Zeatin biosynthesis
1. 2-Isopentenyl-diphosphate:ATP delta2-isopentenyltransferase, EC 2.5.1.-, 2.5.1.112
   ATP + DMAPP <=> PPi + H+ + Isopentenyl-ATP  (cytosol)
   Genes: 1423776_._4_._peg_._664
2. 2-Isopentenyl-diphosphate:ADP delta2-isopentenyltransferase, EC 2.5.1.-, 2.5.1.112
   ADP + DMAPP <=> PPi + H+ + Isopentenyl-ADP  (cytosol)
   Genes: 1423776_._4_._peg_._664

long-chain fatty acid activation
1. acyl-coenzyme A ligase, EC 6.2.1.3
   ATP + CoA + ocdca => PPi + AMP + H+ + strcoa  (cytosol)
   Genes: 1423776_._4_._peg_._2036
2. acyl-coenzyme A ligase, EC 6.2.1.3
   ATP + CoA + Myristic acid => PPi + AMP + H+ + Myristoyl-CoA  (cytosol)
   Genes: 1423776_._4_._peg_._2036

L-lysine biosynthesis V
1. rxn04658, EC 1.2.1.-
   NADPH + H+ + N2-Acetyl-L-aminoadipyl-delta-phosphate => NADP + Phosphate + N2-Acetyl-L-aminoadipate semialdehyde  (cytosol)
   Genes: 1423776_._4_._peg_._2180

Sesquiterpenoid and triterpenoid biosynthesis
1. (2E,6E)-farnesyl-diphosphate lyase [(3E,6E)-alpha-farnesene-forming], EC 4.2.3.46
   Farnesyldiphosphate <=> PPi + H+ + alpha-Farnesene  (cytosol)
   Genes: 1423776_._4_._peg_._662

Drug metabolism - other enzymes
1. 5-fluorouridine monophosphate:diphosphate phospho-alpha-D-ribosyl-transferase, EC 2.4.2.10
   PRPP + 5-FU <=> PPi + 5-Fluorouridine monophosphate  (cytosol)
   Genes: 1423776_._4_._peg_._693
2. 5'-deoxy-5-fluorocytidine aminohydrolase, EC 3.5.4.5
   H2O + H+ + 5'-Deoxy-5-fluorocytidine <=> NH3 + Doxifluridine  (cytosol)
   Genes: 1423776_._4_._peg_._1062 or 1423776_._4_._peg_._973

Styrene degradation
1. AMID5, EC 3.5.1.4
   H2O + Acrylamide => NH3 + Acrylate  (cytosol)
   Genes: 1423776_._4_._peg_._157

C5-Branched dibasic acid metabolism
1. methyloxaloacetate carboxy-lyase (2-oxobutanoate-forming), EC 4.1.1.3
   CO2 + 2-Oxobutyrate <=> H+ + Methyloxaloacetate  (cytosol)
   Genes: 1423776_._4_._peg_._1022

Tyrosine metabolism
1. 4-Hydroxyphenylpyruvate:oxygen oxidoreductase (decarboxylating), EC 1.2.3.13
   O2 + 2 p-hydroxyphenylpyruvate <=> 2 CO2 + 2 4-Hydroxyphenylacetate  (cytosol)
   Genes: 1423776_._4_._peg_._1472 or 1423776_._4_._peg_._1953 or 1423776_._4_._peg_._2468 or 1423776_._4_._peg_._747
2. 3,4-Dihydroxyphenylethyleneglycol:NAD+ oxidoreductase, EC 1.1.1.1
   NAD + 3,4-Dihydroxyphenylethyleneglycol <=> NADH + H+ + 3,4-Dihydroxymandelaldehyde  (cytosol)
   Genes: 1423776_._4_._peg_._1582 or 1423776_._4_._peg_._309 or 1423776_._4_._peg_._630 or 1423776_._4_._peg_._787 or 1423776_._4_._peg_._912

sedoheptulose bisphosphate bypass
1. ATP:Sedoheptulose 7-phosphate 1-phosphotransferase, EC 2.7.1.11
   ATP + Sedoheptulose7-phosphate <=> ADP + H+ + Sedoheptulose 1,7-bisphosphate  (cytosol)
   Genes: 1423776_._4_._peg_._1977 or 1423776_._4_._peg_._703

pentose phosphate pathway (oxidative branch) I
1. D-glucose-6-phosphate:NADP+ 1-oxidoreductase, EC 1.1.1.363, 1.1.1.49
   NADP + D-glucose-6-phosphate <=> NADPH + H+ + 6-phospho-D-glucono-1-5-lactone  (cytosol)
   Genes: 1423776_._4_._peg_._672

superpathway of pentose and pentitol degradation
1. D-Arabinonate hydro-lyase, EC 4.2.1.5
   D-Arabinonate <=> H2O + 2-Dehydro-3-deoxy-D-xylonate  (cytosol)
   Genes: 1423776_._4_._peg_._1052

enterobacterial common antigen biosynthesis
1. UDP-N-acetyl-D-glucosamine:undecaprenyl-phosphate N-acetyl-D-glucosamine phosphotransferase, EC 2.7.8.33
   UDP-N-acetylglucosamine + Undecaprenylphosphate => UMP + Undecaprenyl diphospho N-acetyl-glucosamine  (cytosol)

L-isoleucine degradation I
1. (S)-3-methyl-2-oxopentanoate:NAD+ 2-oxidoreductase (CoA-methylbutanoylating), EC 1.2.1.-, 1.2.1.25
   NAD + CoA + 3MOP => NADH + CO2 + 2-Methylbutyryl-CoA  (cytosol)

L-leucine degradation I
1. 4-methyl-2-oxopentanoate:NAD+ oxidoreductase (CoA-mehtylpropanoylating), EC 1.2.1.25
   NAD + CoA + 4MOP => NADH + CO2 + Isovaleryl-CoA  (cytosol)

-*-*-

* **WHAT IS REQUIRED**:
Every line of the material above must be duplicated exactly.

* **PROBLEM SOLUTION**:
Zeatin biosynthesis
1. 2-Isopentenyl-diphosphate:ATP delta2-isopentenyltransferase, EC 2.5.1.-, 2.5.1.112
   ATP + DMAPP <=> PPi + H+ + Isopentenyl-ATP  (cytosol)
   Genes: 1423776_._4_._peg_._664
2. 2-Isopentenyl-diphosphate:ADP delta2-isopentenyltransferase, EC 2.5.1.-, 2.5.1.112
   ADP + DMAPP <=> PPi + H+ + Isopentenyl-ADP  (cytosol)
   Genes: 1423776_._4_._peg_._664

long-chain fatty acid activation
1. acyl-coenzyme A ligase, EC 6.2.1.3
   ATP + CoA + ocdca => PPi + AMP + H+ + strcoa  (cytosol)
   Genes: 1423776_._4_._peg_._2036
2. acyl-coenzyme A ligase, EC 6.2.1.3
   ATP + CoA + Myristic acid => PPi + AMP + H+ + Myristoyl-CoA  (cytosol)
   Genes: 1423776_._4_._peg_._2036

L-lysine biosynthesis V
1. rxn04658, EC 1.2.1.-
   NADPH + H+ + N2-Acetyl-L-aminoadipyl-delta-phosphate => NADP + Phosphate + N2-Acetyl-L-aminoadipate semialdehyde  (cytosol)
   Genes: 1423776_._4_._peg_._2180

Sesquiterpenoid and triterpenoid biosynthesis
1. (2E,6E)-farnesyl-diphosphate lyase [(3E,6E)-alpha-farnesene-forming], EC 4.2.3.46
   Farnesyldiphosphate <=> PPi + H+ + alpha-Farnesene  (cytosol)
   Genes: 1423776_._4_._peg_._662

Drug metabolism - other enzymes
1. 5-fluorouridine monophosphate:diphosphate phospho-alpha-D-ribosyl-transferase, EC 2.4.2.10
   PRPP + 5-FU <=> PPi + 5-Fluorouridine monophosphate  (cytosol)
   Genes: 1423776_._4_._peg_._693
2. 5'-deoxy-5-fluorocytidine aminohydrolase, EC 3.5.4.5
   H2O + H+ + 5'-Deoxy-5-fluorocytidine <=> NH3 + Doxifluridine  (cytosol)
   Genes: 1423776_._4_._peg_._1062 or 1423776_._4_._peg_._973

Styrene degradation
1. AMID5, EC 3.5.1.4
   H2O + Acrylamide => NH3 + Acrylate  (cytosol)
   Genes: 1423776_._4_._peg_._157

C5-Branched dibasic acid metabolism
1. methyloxaloacetate carboxy-lyase (2-oxobutanoate-forming), EC 4.1.1.3
   CO2 + 2-Oxobutyrate <=> H+ + Methyloxaloacetate  (cytosol)
   Genes: 1423776_._4_._peg_._1022

Tyrosine metabolism
1. 4-Hydroxyphenylpyruvate:oxygen oxidoreductase (decarboxylating), EC 1.2.3.13
   O2 + 2 p-hydroxyphenylpyruvate <=> 2 CO2 + 2 4-Hydroxyphenylacetate  (cytosol)
   Genes: 1423776_._4_._peg_._1472 or 1423776_._4_._peg_._1953 or 1423776_._4_._peg_._2468 or 1423776_._4_._peg_._747
2. 3,4-Dihydroxyphenylethyleneglycol:NAD+ oxidoreductase, EC 1.1.1.1
   NAD + 3,4-Dihydroxyphenylethyleneglycol <=> NADH + H+ + 3,4-Dihydroxymandelaldehyde  (cytosol)
   Genes: 1423776_._4_._peg_._1582 or 1423776_._4_._peg_._309 or 1423776_._4_._peg_._630 or 1423776_._4_._peg_._787 or 1423776_._4_._peg_._912

sedoheptulose bisphosphate bypass
1. ATP:Sedoheptulose 7-phosphate 1-phosphotransferase, EC 2.7.1.11
   ATP + Sedoheptulose7-phosphate <=> ADP + H+ + Sedoheptulose 1,7-bisphosphate  (cytosol)
   Genes: 1423776_._4_._peg_._1977 or 1423776_._4_._peg_._703

pentose phosphate pathway (oxidative branch) I
1. D-glucose-6-phosphate:NADP+ 1-oxidoreductase, EC 1.1.1.363, 1.1.1.49
   NADP + D-glucose-6-phosphate <=> NADPH + H+ + 6-phospho-D-glucono-1-5-lactone  (cytosol)
   Genes: 1423776_._4_._peg_._672

superpathway of pentose and pentitol degradation
1. D-Arabinonate hydro-lyase, EC 4.2.1.5
   D-Arabinonate <=> H2O + 2-Dehydro-3-deoxy-D-xylonate  (cytosol)
   Genes: 1423776_._4_._peg_._1052

enterobacterial common antigen biosynthesis
1. UDP-N-acetyl-D-glucosamine:undecaprenyl-phosphate N-acetyl-D-glucosamine phosphotransferase, EC 2.7.8.33
   UDP-N-acetylglucosamine + Undecaprenylphosphate => UMP + Undecaprenyl diphospho N-acetyl-glucosamine  (cytosol)

L-isoleucine degradation I
1. (S)-3-methyl-2-oxopentanoate:NAD+ 2-oxidoreductase (CoA-methylbutanoylating), EC 1.2.1.-, 1.2.1.25
   NAD + CoA + 3MOP => NADH + CO2 + 2-Methylbutyryl-CoA  (cytosol)

L-leucine degradation I
1. 4-methyl-2-oxopentanoate:NAD+ oxidoreductase (CoA-mehtylpropanoylating), EC 1.2.1.25
   NAD + CoA + 4MOP => NADH + CO2 + Isovaleryl-CoA  (cytosol)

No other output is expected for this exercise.